The hidden cost of market rate

Mission district
"Mission" by Dale Cruse via Flickr (CC BY 2.0)

The spring of 2000 should have been a very good time for me. I’d just made a sale for the most cash, the least equity, and shortest earn out of my career. It was 10 days before the NASDAQ peaked and a few short weeks before it was clear to everyone that the Dot-com bubble had definitely burst.

But one day in the midst of all that action, standing in San Francisco’s Mission District holding my grandson, my daughter asked me what my life was about.

I didn’t have a great answer to give my daughter that day. In the years since, I’ve been working to find one.

I love earning market-rate returns when particular kinds of need are so great that delivering a public good through market means makes ethical sense and can still meet top-tier venture demands. I’m talking about markets like off-grid solar power in rural Sub-Saharan Africa, or treatments for PTSD or Type 2 Diabetes in the U.S. 

As in the dynamics of vaccine distribution, these businesses are like a public good that needs to be spread as fast as possible. With off-grid solar, startups are (1) eliminating kerosene that kills one million people a year through indoor air pollution, and (2) cutting lighting and fuel costs by 40%, and democratizing their benefits for work and study. With chronic but treatable diseases like PTSD and Type 2 Diabetes, the technology needs to be spread as quickly as possible.

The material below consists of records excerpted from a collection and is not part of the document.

IL34 (interleukin 34)
Homo sapiens, CollecTRI2

Regulator class: other regulator or complex
Content: signed links from curated resources and from text mining of abstracts (ExTRI2); counts in brackets are statements of an increase or a decrease

Activated targets (2):
- ITGAX (integrin subunit alpha X): GOA; PMID 30687013
- CCL2 (C-C motif chemokine ligand 2): GOA; PMID 30687013
Effects on cell and tissue processes:
- 5,10,15,20-tetrakis(4-sulfonatophenyl)porphyrinato iron(III) chloride inhibits the reaction [Hemin results in increased apoptotic process], in Cell Line, Cerebral Cortex, Microvessels (PMID 20737478)
- 6-hydroxy-2,5,7,8-tetramethylchroman-2-carboxylic acid inhibits the reaction [Hemin results in increased apoptotic process], in Cell Line, Cerebral Cortex, Microvessels (PMID 20737478)
- Acetylcysteine inhibits the reaction [Hemin results in increased apoptotic process], in Cell Line, Cerebral Cortex, Microvessels (PMID 20737478)
- Ascorbic Acid inhibits the reaction [Hemin results in increased apoptotic process], in Cell Line, Cerebral Cortex, Microvessels (PMID 20737478)
- Deferoxamine inhibits the reaction [Hemin results in increased apoptotic process], in Cell Line, Cerebral Cortex, Microvessels (PMID 20737478)
- Glutathione inhibits the reaction [Hemin results in increased apoptotic process], in Cell Line, Cerebral Cortex, Microvessels (PMID 20737478)
- Hemin inhibits the reaction [AGT protein modified form results in increased apoptotic process], in Cell Line, Transformed, Mesangial Cells (PMID 12606818)
- Hemin promotes the reaction [Morphine results in increased apoptotic process], in Mesangial Cells (PMID 14871405)
- [Hemin results in increased activity of HMOX1 protein] inhibits the reaction [Morphine results in increased apoptotic process], in Peritoneum, Macrophages (PMID 15039469)
- Hemin results in increased apoptotic process, in Cell Line, Cerebral Cortex, Microvessels (PMID 20737478)
- Hemin results in increased cellular response to DNA damage stimulus, in 3T3 Cells (PMID 32671443)
- Hemin inhibits the reaction [Cisplatin affects glutathione metabolic process], in Testis (PMID 27815112)
- Hemin inhibits the reaction [[Cisplatin affects glutathione metabolic process] which results in decreased abundance of Glutathione], in Testis (PMID 27815112)
- Hemin inhibits the reaction [[Lipopolysaccharides co-treated with Galactosamine] results in increased glutathione metabolic process], in Liver (PMID 35691465)
- Hemin inhibits the reaction [[[Lipopolysaccharides co-treated with Galactosamine] results in increased glutathione metabolic process] which results in decreased abundance of Glutathione], in Liver (PMID 35691465)
- 2,2'-dihydroxychalcone promotes the reaction [Hemin results in increased heme catabolic process], in Microglia, Cell Line (PMID 23942037)
- 2,2'-dihydroxychalcone promotes the reaction [[Hemin results in increased heme catabolic process] which results in increased abundance of Bilirubin], in Microglia, Cell Line (PMID 23942037)
- 2-tert-butylhydroquinone promotes the reaction [Hemin results in increased heme catabolic process], in Microglia, Cell Line (PMID 23942037)
- 2-tert-butylhydroquinone promotes the reaction [[Hemin results in increased heme catabolic process] which results in increased abundance of Bilirubin], in Microglia, Cell Line (PMID 23942037)
- carnosol promotes the reaction [Hemin results in increased heme catabolic process], in Microglia, Cell Line (PMID 23942037)
- carnosol promotes the reaction [[Hemin results in increased heme catabolic process] which results in increased abundance of Bilirubin], in Microglia, Cell Line (PMID 23942037)
- cobaltiprotoporphyrin promotes the reaction [Hemin results in increased heme catabolic process], in Microglia, Cell Line (PMID 23942037)
- cobaltiprotoporphyrin promotes the reaction [[Hemin results in increased heme catabolic process] which results in increased abundance of Bilirubin], in Microglia, Cell Line (PMID 23942037)
- [Curcumin co-treated with piperine] promotes the reaction [Hemin results in increased heme catabolic process], in Microglia, Cell Line (PMID 23942037)
- [Curcumin co-treated with piperine] promotes the reaction [[Hemin results in increased heme catabolic process] which results in increased abundance of Bilirubin], in Microglia, Cell Line (PMID 23942037)
- Hemin results in increased heme catabolic process, in Microglia, Cell Line (PMID 23942037)
- [Hemin results in increased heme catabolic process] which results in increased abundance of Bilirubin, in Microglia, Cell Line (PMID 23942037)
- salvin promotes the reaction [Hemin results in increased heme catabolic process], in Microglia, Cell Line (PMID 23942037)
- salvin promotes the reaction [[Hemin results in increased heme catabolic process] which results in increased abundance of Bilirubin], in Microglia, Cell Line (PMID 23942037)
- Hemin promotes the reaction [[Lipopolysaccharides co-treated with Galactosamine] results in increased hemoglobin metabolic process], in Liver (PMID 35691465)
- Hemin promotes the reaction [[[Lipopolysaccharides co-treated with Galactosamine] results in increased hemoglobin metabolic process] which results in increased abundance of Bilirubin], in Liver (PMID 35691465)
- Hemin promotes the reaction [[[Lipopolysaccharides co-treated with Galactosamine] results in increased hemoglobin metabolic process] which results in increased abundance of Carbon Monoxide], in Liver (PMID 35691465)
- Hemin inhibits the reaction [Cisplatin results in increased lipid oxidation], in Testis (PMID 27815112)
- Hemin inhibits the reaction [[Cisplatin results in increased lipid oxidation] which results in increased abundance of Malondialdehyde], in Testis (PMID 27815112)
- Hemin inhibits the reaction [[Lipopolysaccharides co-treated with Galactosamine] results in increased lipid oxidation], in Liver (PMID 35691465)
- Hemin inhibits the reaction [[[Lipopolysaccharides co-treated with Galactosamine] results in increased lipid oxidation] which results in increased abundance of Malondialdehyde], in Liver (PMID 35691465)
- [SESN2 protein affects the susceptibility to Hemin] which results in increased negative regulation of apoptotic process, in Intestine, Large, Cell Line, Tumor, Allogeneic Cells (PMID 31054940)
- Hemin inhibits the reaction [[Lipopolysaccharides co-treated with Galactosamine] results in increased negative regulation of superoxide dismutase activity], in Liver (PMID 35691465)
- Hemin inhibits the reaction [lipopolysaccharide, E coli O55-B5 results in increased nitric oxide biosynthetic process], in Macrophages, Cell Line, Tumor (PMID 15316927)
- Hemin inhibits the reaction [lipopolysaccharide, E coli O55-B5 results in increased nitric oxide biosynthetic process], in Macrophages, Cell Line, Transformed (PMID 15316927)
- Hemin inhibits the reaction [lipopolysaccharide, E coli O55-B5 results in increased nitric oxide biosynthetic process], in Peritoneum, Macrophages, Cells, Cultured (PMID 15316927)
- Hemin promotes the reaction [hesperetin inhibits the reaction [lipopolysaccharide, E coli O55-B5 results in increased nitric oxide biosynthetic process]], in Macrophages, Cell Line, Transformed (PMID 15316927)
- Hemin promotes the reaction [naringenin inhibits the reaction [lipopolysaccharide, E coli O55-B5 results in increased nitric oxide biosynthetic process]], in Macrophages, Cell Line, Transformed (PMID 15316927)
- tin protoporphyrin IX inhibits the reaction [Hemin inhibits the reaction [lipopolysaccharide, E coli O55-B5 results in increased nitric oxide biosynthetic process]], in Macrophages, Cell Line, Transformed (PMID 15316927)
- 8-((4-chlorophenyl)thio)cyclic-3',5'-AMP inhibits the reaction [Hemin results in increased positive regulation of cell death], in Cerebral Cortex, Neurons, Cells, Cultured (PMID 25451967)
- butaprost inhibits the reaction [Hemin results in increased positive regulation of cell death], in Cerebral Cortex, Neurons, Cells, Cultured (PMID 25451967)
- Colforsin inhibits the reaction [Hemin results in increased positive regulation of cell death], in Cerebral Cortex, Neurons, Cells, Cultured (PMID 25451967)
- Hemin results in increased positive regulation of cell death, in Cerebral Cortex, Neurons, Cells, Cultured (PMID 25451967)
- PTGER2 inhibits the reaction [Hemin results in increased positive regulation of cell death], in Cerebral Cortex, Neurons, Cells, Cultured (PMID 25451967)
- [Tetrachlorodibenzodioxin results in increased positive regulation of heme biosynthetic process] which results in increased abundance of Hemin, in Liver (PMID 28213091)
- [HAMP mRNA results in decreased susceptibility to Hemin] which results in decreased positive regulation of necroptotic process, in Kidney Cortex, Kidney Tubules, Collecting, Cell Line (PMID 29749404)
- [necrostatin-1 promotes the reaction [HAMP mRNA results in decreased susceptibility to Hemin]] which results in increased positive regulation of necroptotic process, in Kidney Cortex, Kidney Tubules, Collecting, Cell Line (PMID 29749404)
- Hemin inhibits the reaction [Cisplatin results in increased positive regulation of necrotic cell death], in Testis, Germ Cells (PMID 27815112)
- Hemin inhibits the reaction [Cisplatin results in increased positive regulation of nitric oxide biosynthetic process], in Testis (PMID 27815112)
- HAMP mRNA inhibits the reaction [Hemin results in increased positive regulation of reactive oxygen species biosynthetic process], in Kidney Cortex, Kidney Tubules, Collecting, Cell Line (PMID 29749404)
- Hemin inhibits the reaction [Cisplatin results in decreased positive regulation of testosterone secretion], in Testis, Serum (PMID 27815112)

We need to solve these problems. Market-rate investment, even top tier venture capital returns, can help us do that. It should be a part of lots of investors’ portfolios.

But in more recent years, my business partners and I have chosen to look for deals where investors have to bear more of the cost of doing good. I’ve put more recent earnings toward scholarships and travel for underrepresented entrepreneurs, and toward building markets where venture capital and demands for market-rate returns won’t work. 

We simply can’t address the embedded cost of systemic injustice at market rate.

For the kinds of investments that have helped me answer my daughter’s question about the meaning of my life, concessionary, neighborhood-scale capital has been the answer. In light of past injustices, there also often needs to be some level of philanthropy, donations from individuals, support from foundations, and even public funding or other subsidies to make wealth creation in marginalized communities a reality.

At Faith+Finance, we’ll be talking about how the demands of our religious faith are calling many investors through the narrow gate of an approach to investing that takes seriously the harm our economic systems have perpetrated and perpetuated on the communities Jesus called “the least of these.”

We won’t make easy money on such projects. But we can tell future generations about what we’ve learned to stand for.